Commutativity Two variables A and B are said to commute if A×B=B×A. For example, if A and B are the numbers 5 and 4, then 5×4=4×5. Multiplication of numbers is commutative, since the order in which they are multiplied makes no difference. If A and B are matrices, then A×B does not necessarily equal B×A. When this happens, A and B are said to be non-commutative.
Complementarity A principle advocated by Niels Bohr that the wave and particle aspects of light and matter are complementary but exclusive. This dual nature of light and matter is like the two sides of the same coin that can display either face, but not both simultaneously. For example, an experiment can be devised to reveal either the wave properties of light or its particle nature, but not both at the same time.

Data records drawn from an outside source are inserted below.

Organism: Chlamydia trachomatis serovar L2 (strain ATCC VR-902B / DSM 19102 / 434/Bu)

Sub-pathway: lipid IV(A) from (3R)-3-hydroxytetradecanoyl-[acyl-carrier-protein] and UDP-N-acetyl-alpha-D-glucosamine
Step 1 of 6: Acyl-[acyl-carrier-protein]--UDP-N-acetylglucosamine O-acyltransferase, gene lpxA (CTL0793), UniProt B0B8A5, EC 2.3.1.129
  a (3R)-hydroxyacyl-[ACP] + UDP-N-acetyl-alpha-D-glucosamine = a UDP-3-O-[(3R)-3-hydroxyacyl]-N-acetyl-alpha-D-glucosamine + holo-[ACP] [RHEA:67812]
  Location: Cytoplasm
  Evidence for the pathway: by sequence model
Step 2 of 6: UDP-3-O-acyl-N-acetylglucosamine deacetylase, gene lpxC (CTL0795), UniProt B0B8A7, EC 3.5.1.108
  a UDP-3-O-[(3R)-3-hydroxyacyl]-N-acetyl-alpha-D-glucosamine + H2O = a UDP-3-O-[(3R)-3-hydroxyacyl]-alpha-D-glucosamine + acetate [RHEA:67816]
  Cofactors: Zn(2+)
  Evidence for the pathway: by sequence model

Pathway: lipid IV(A) biosynthesis (glycolipid biosynthesis) in Chlamydia trachomatis serovar L2 (strain ATCC VR-902B / DSM 19102 / 434/Bu).
Pathway: lipid IV(A) biosynthesis
Organism: Burkholderia vietnamiensis (strain G4 / LMG 22486) (Burkholderia cepacia (strain R1808))

Class: Glycolipid biosynthesis

Sub-pathway: lipid IV(A) from (3R)-3-hydroxytetradecanoyl-[acyl-carrier-protein] and UDP-N-acetyl-alpha-D-glucosamine
Step 1 of 6: Acyl-[acyl-carrier-protein]--UDP-N-acetylglucosamine O-acyltransferase, gene lpxA (Bcep1808_1913), UniProt A4JF63, EC 2.3.1.129
  a (3R)-hydroxyacyl-[ACP] + UDP-N-acetyl-alpha-D-glucosamine = a UDP-3-O-[(3R)-3-hydroxyacyl]-N-acetyl-alpha-D-glucosamine + holo-[ACP] [RHEA:67812]
  Location: Cytoplasm
  Evidence for the pathway: by sequence model
Step 2 of 6: UDP-3-O-acyl-N-acetylglucosamine deacetylase, gene lpxC (Bcep1808_0542), UniProt A4JBA1, EC 3.5.1.108
  a UDP-3-O-[(3R)-3-hydroxyacyl]-N-acetyl-alpha-D-glucosamine + H2O = a UDP-3-O-[(3R)-3-hydroxyacyl]-alpha-D-glucosamine + acetate [RHEA:67816]
  Cofactors: Zn(2+)
  Function: Catalyzes the hydrolysis of UDP-3-O-myristoyl-N-acetylglucosamine to form UDP-3-O-myristoylglucosamine and acetate, the committed step in lipid A biosynthesis.
  Evidence for the pathway: by sequence model
Step 6 of 6: Tetraacyldisaccharide 4'-kinase, gene lpxK (Bcep1808_2638), UniProt A4JH77, EC 2.7.1.130
  a lipid A disaccharide + ATP = a lipid IVA + ADP + H(+) [RHEA:67840]
  Function: Transfers the gamma-phosphate of ATP to the 4'-position of a tetraacyldisaccharide 1-phosphate intermediate (termed DS-1-P) to form tetraacyldisaccharide 1,4'-bis-phosphate (lipid IVA).
  Evidence for the pathway: by sequence model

Complex number A number written in the form a+ib, where a and b are ordinary real numbers familiar from arithmetic. i is the square root of –1, so that (–1)2 = –1, and b is called the ‘imaginary’ part of the complex number.
Compton effect The scattering of photons by atomic electrons discovered by the American physicist Arthur H. Compton in 1923.
Conjugate variables A pair of dynamical variables such as position and momentum, or energy and time, that are related to one another through the uncertainty principle, are called conjugate variables or conjugate pairs. Cons
ervation law A law which states that some physical quantity, such as momentum or energy, is conserved in all physical processes.
Conservation of energy The principle that energy cannot be created or destroyed, but can only be converted from one form to another. For example, when an apple falls from a tree, its potential energy is converted into kinetic energy.
Copenhagen interpretation An interpretation of quantum mechanics, whose principal architect Niels Bohr was based in Copenhagen. Over the years there were differences of opinion between Bohr and other leading advocates of the Copenhagen interpretation such as Werner Heisenberg. However, all agreed on its central tenets: Bohr’s correspondence principle, Heisenberg’s uncertainty principle, Born’s probability interpretation of the wave function, Bohr’s principle of complementarity, and the collapse of the wave function. There is no quantum reality beyond what is revealed by an act of measurement or observation. Hence it is meaningless to say, for example, that an electron exists somewhere independent of an actual observation. Bohr and his supporters maintained that quantum mechanics was a complete theory, a claim challenged by Einstein.